### Exercise input:
bin2.mdl (vicru93/Community-scale-metabolic-modelling-in-AD): Lysine biosynthesis
Organism: an organism or community that the file does not name
14 reactions and 19 genes.
The model file names no subsystems; reactions are grouped by the subsystem or pathway that their identifiers have in BiGG, VMH, KEGG or MetaCyc.

1. (1R,2S)-1-hydroxybutane-1,2,4-tricarboxylate:NAD+ oxidoreductase (decarboxylating) (rxn01419_c0), EC 1.1.1.87, 1.1.1.286
   NAD + Homoisocitrate → NADH + CO2 + 2-Oxoadipate  (cytosol)
   Genes: bin2_SPAdes_re-assembly_contigs.fa_assembly.RAST.CDS.1258_mRNA and bin2_SPAdes_re-assembly_contigs.fa_assembly.RAST.CDS.1258

2. L-2-Aminoadipate:2-oxoglutarate aminotransferase (rxn01423_c0), EC 2.6.1.39
   L-Glutamate + 2-Oxoadipate → L-2-Aminoadipate + 2-Oxoglutarate  (cytosol)

3. LL-2,6-diaminoheptanedioate:2-oxoglutarate aminotransferase (rxn07441_c0), EC 2.6.1.83
   2-Oxoglutarate + LL-2,6-Diaminopimelate → H2O + L-Glutamate + H+ + tetrahydrodipicolinate  (cytosol)
   Genes: bin2_SPAdes_re-assembly_contigs.fa_assembly.RAST.CDS.1915

4. 2,3,4,5-Tetrahydrodipicolinate:NADP+ oxidoreductase (rxn02929_c0), EC 1.3.1.26
   NADP + tetrahydrodipicolinate ⇌ NADPH + H+ + Dihydrodipicolinate  (cytosol)
   Genes: bin2_SPAdes_re-assembly_contigs.fa_assembly.RAST.CDS.2183_mRNA and bin2_SPAdes_re-assembly_contigs.fa_assembly.RAST.CDS.2183

5. 2,3,4,5-tetrahydrodipicolinate:NADP+ 4-oxidoreductase (rxn39452_c0)
   H2O + NADP + tetrahydrodipicolinate ⇌ NADPH + H+ + (2S,4S)-4-Hydroxy-2,3,4,5-tetrahydrodipicolinate  (cytosol)
   Genes: bin2_SPAdes_re-assembly_contigs.fa_assembly.RAST.CDS.2183_mRNA and bin2_SPAdes_re-assembly_contigs.fa_assembly.RAST.CDS.2183

6. 2,3,4,5-tetrahydrodipicolinate:NAD+ 4-oxidoreductase (rxn39451_c0), EC 1.17.1.8
   H2O + NAD + tetrahydrodipicolinate ⇌ NADH + H+ + (2S,4S)-4-Hydroxy-2,3,4,5-tetrahydrodipicolinate  (cytosol)
   Genes: bin2_SPAdes_re-assembly_contigs.fa_assembly.RAST.CDS.2183_mRNA and bin2_SPAdes_re-assembly_contigs.fa_assembly.RAST.CDS.2183

7. acetyl-CoA:2-oxoglutarate C-acetyltransferase (thioester-hydrolysing, carboxymethyl forming) (rxn00202_c0), EC 4.1.3.21, 2.3.3.14
   H2O + Acetyl-CoA + 2-Oxoglutarate → CoA + H+ + Homocitrate  (cytosol)

8. 2-Hydroxybutane-1,2,4-tricarboxylate hydro-lyase (rxn02466_c0), EC 4.2.1.114
   Homocitrate ⇌ H2O + cis-Homoaconitate  (cytosol)
   Genes: bin2_SPAdes_re-assembly_contigs.fa_assembly.RAST.CDS.1255 and bin2_SPAdes_re-assembly_contigs.fa_assembly.RAST.CDS.1638_mRNA and bin2_SPAdes_re-assembly_contigs.fa_assembly.RAST.CDS.1255_mRNA and bin2_SPAdes_re-assembly_contigs.fa_assembly.RAST.CDS.1638

9. Homoisocitrate hydro-lyase (rxn03034_c0), EC 4.2.1.36, 4.2.1.114
   Homoisocitrate ⇌ H2O + cis-Homoaconitate  (cytosol)
   Genes: bin2_SPAdes_re-assembly_contigs.fa_assembly.RAST.CDS.1255 and bin2_SPAdes_re-assembly_contigs.fa_assembly.RAST.CDS.1638_mRNA and bin2_SPAdes_re-assembly_contigs.fa_assembly.RAST.CDS.1255_mRNA and bin2_SPAdes_re-assembly_contigs.fa_assembly.RAST.CDS.1638

10. meso-2,6-diaminoheptanedioate carboxy-lyase (L-lysine-forming) (rxn00313_c0), EC 4.1.1.20
   H+ + meso-2,6-Diaminopimelate → CO2 + L-Lysine  (cytosol)
   Genes: bin2_SPAdes_re-assembly_contigs.fa_assembly.RAST.CDS.436_mRNA and bin2_SPAdes_re-assembly_contigs.fa_assembly.RAST.CDS.2759_mRNA and bin2_SPAdes_re-assembly_contigs.fa_assembly.RAST.CDS.2759 and bin2_SPAdes_re-assembly_contigs.fa_assembly.RAST.CDS.436

11. (2R,3R)-3-methylornithine synthase (rxn19159_c0), EC 5.4.99.58
   L-Lysine ⇌ (2R,3R)-2,5-diammonio-3-methylpentanoate  (cytosol)
   Genes: bin2_SPAdes_re-assembly_contigs.fa_assembly.RAST.CDS.1904_mRNA and bin2_SPAdes_re-assembly_contigs.fa_assembly.RAST.CDS.1904

12. L-aspartate-4-semialdehyde hydro-lyase [adding pyruvate and cyclizing; (2S,4S)-4-hydroxy-2,3,4,5-tetrahydrodipicolinate-forming] (rxn40037_c0), EC 4.3.3.7
   Pyruvate + L-Aspartate4-semialdehyde → H2O + H+ + (2S,4S)-4-Hydroxy-2,3,4,5-tetrahydrodipicolinate  (cytosol)
   Genes: bin2_SPAdes_re-assembly_contigs.fa_assembly.RAST.CDS.2182 and bin2_SPAdes_re-assembly_contigs.fa_assembly.RAST.CDS.2182_mRNA

13. [c0] (rxn39967_c0)
   H2O + NAD + (2R,3R)-3-Methylornithinyl-N6-lysine ⇌ NADH + NH3 + H+ + (2R,3R)-3-methylglutamyl-5-semialdehyde-N6-lysine  (cytosol)
   Genes: bin2_SPAdes_re-assembly_contigs.fa_assembly.RAST.CDS.1906 and bin2_SPAdes_re-assembly_contigs.fa_assembly.RAST.CDS.1906_mRNA

14. rxn03012 (rxn03012_c0), EC 3.5.99.-
   L-2-Amino-6-oxopimelate → H2O + H+ + tetrahydrodipicolinate  (cytosol)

### Description of the task:
If the string "file" appears in a line of the entries, report the line.

### Output for this exercise:
Organism: an organism or community that the file does not name
The model file names no subsystems; reactions are grouped by the subsystem or pathway that their identifiers have in BiGG, VMH, KEGG or MetaCyc.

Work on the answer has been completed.